DATASET »
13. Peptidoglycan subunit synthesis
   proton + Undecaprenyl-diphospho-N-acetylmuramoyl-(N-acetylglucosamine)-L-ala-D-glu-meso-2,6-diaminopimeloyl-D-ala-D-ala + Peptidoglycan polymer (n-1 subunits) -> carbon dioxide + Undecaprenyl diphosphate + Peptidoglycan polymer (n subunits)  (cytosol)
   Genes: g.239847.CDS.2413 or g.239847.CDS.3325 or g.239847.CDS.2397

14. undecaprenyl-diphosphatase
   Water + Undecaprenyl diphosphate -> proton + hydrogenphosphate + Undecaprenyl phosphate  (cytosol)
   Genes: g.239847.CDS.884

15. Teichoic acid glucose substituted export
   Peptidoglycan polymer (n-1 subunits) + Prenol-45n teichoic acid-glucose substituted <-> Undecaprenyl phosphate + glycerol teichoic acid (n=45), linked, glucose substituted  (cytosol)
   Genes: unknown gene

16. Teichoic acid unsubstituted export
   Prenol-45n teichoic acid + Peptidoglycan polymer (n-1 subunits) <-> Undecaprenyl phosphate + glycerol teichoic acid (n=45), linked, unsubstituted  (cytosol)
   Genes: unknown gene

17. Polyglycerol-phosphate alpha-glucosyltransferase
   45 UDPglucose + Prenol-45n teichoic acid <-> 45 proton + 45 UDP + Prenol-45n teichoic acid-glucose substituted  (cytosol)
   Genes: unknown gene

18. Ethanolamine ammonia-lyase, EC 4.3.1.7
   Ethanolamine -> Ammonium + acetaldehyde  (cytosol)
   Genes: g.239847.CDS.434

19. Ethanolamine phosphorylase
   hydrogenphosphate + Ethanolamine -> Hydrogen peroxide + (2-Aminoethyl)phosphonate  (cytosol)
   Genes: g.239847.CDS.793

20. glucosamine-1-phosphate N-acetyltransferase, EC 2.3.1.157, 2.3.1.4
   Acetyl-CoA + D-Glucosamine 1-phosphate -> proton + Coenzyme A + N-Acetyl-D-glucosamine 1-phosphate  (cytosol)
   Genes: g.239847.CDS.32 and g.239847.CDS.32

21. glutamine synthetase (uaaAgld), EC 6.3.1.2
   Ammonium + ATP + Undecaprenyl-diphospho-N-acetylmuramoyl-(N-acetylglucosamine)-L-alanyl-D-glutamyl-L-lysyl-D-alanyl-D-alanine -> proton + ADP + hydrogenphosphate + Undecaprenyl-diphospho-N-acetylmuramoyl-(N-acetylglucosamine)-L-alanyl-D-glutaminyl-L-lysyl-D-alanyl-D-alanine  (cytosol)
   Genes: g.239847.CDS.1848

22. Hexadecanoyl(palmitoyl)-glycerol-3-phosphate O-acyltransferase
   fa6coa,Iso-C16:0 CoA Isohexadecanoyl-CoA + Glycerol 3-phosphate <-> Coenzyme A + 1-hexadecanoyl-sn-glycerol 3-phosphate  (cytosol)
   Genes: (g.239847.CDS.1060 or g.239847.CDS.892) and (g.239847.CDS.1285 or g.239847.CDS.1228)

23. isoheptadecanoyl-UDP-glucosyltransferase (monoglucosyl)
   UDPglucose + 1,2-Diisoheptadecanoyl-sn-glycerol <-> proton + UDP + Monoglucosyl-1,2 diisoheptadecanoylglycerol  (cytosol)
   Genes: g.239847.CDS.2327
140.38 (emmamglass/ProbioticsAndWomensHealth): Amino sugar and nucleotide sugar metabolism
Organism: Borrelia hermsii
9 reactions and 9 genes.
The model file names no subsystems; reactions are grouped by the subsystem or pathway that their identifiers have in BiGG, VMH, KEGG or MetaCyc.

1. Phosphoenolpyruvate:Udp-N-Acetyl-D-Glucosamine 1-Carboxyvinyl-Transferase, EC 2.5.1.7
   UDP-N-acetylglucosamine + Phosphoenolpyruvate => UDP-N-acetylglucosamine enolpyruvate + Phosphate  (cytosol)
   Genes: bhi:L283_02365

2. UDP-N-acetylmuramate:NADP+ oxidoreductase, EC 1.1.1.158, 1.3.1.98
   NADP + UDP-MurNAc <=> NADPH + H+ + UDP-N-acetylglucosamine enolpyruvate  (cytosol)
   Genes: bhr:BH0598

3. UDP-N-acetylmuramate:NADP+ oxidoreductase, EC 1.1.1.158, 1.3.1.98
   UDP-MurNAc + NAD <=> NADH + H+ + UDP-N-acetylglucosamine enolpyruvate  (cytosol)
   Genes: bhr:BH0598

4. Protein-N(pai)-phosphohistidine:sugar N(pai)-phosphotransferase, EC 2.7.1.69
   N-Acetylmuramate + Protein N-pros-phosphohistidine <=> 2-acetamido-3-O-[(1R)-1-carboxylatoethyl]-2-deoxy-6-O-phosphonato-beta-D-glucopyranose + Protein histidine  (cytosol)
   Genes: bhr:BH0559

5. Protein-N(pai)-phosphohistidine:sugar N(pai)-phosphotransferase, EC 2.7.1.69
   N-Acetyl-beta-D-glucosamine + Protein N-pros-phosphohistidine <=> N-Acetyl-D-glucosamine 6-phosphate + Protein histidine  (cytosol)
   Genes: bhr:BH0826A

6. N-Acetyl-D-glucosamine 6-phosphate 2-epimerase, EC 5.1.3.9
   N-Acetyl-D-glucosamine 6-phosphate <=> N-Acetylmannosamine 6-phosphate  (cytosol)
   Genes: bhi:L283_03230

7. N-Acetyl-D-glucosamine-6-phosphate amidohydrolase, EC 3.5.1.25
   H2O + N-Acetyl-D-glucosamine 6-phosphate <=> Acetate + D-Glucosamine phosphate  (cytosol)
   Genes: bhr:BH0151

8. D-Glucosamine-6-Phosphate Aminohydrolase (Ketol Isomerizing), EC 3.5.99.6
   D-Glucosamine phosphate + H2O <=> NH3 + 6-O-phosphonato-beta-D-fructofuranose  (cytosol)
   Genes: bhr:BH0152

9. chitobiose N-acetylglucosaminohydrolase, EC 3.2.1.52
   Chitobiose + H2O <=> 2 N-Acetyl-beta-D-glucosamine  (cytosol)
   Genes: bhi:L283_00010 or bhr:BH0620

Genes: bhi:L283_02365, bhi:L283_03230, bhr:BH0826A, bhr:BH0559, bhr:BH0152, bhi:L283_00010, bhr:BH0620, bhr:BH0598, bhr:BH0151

WHAT THE TASK REQUIRES »
When a line in the listing has the word "Ethanolamine", return that line.

TASK RESPONSE »
18. Ethanolamine ammonia-lyase, EC 4.3.1.7
   Ethanolamine -> Ammonium + acetaldehyde  (cytosol)
19. Ethanolamine phosphorylase
   hydrogenphosphate + Ethanolamine -> Hydrogen peroxide + (2-Aminoethyl)phosphonate  (cytosol)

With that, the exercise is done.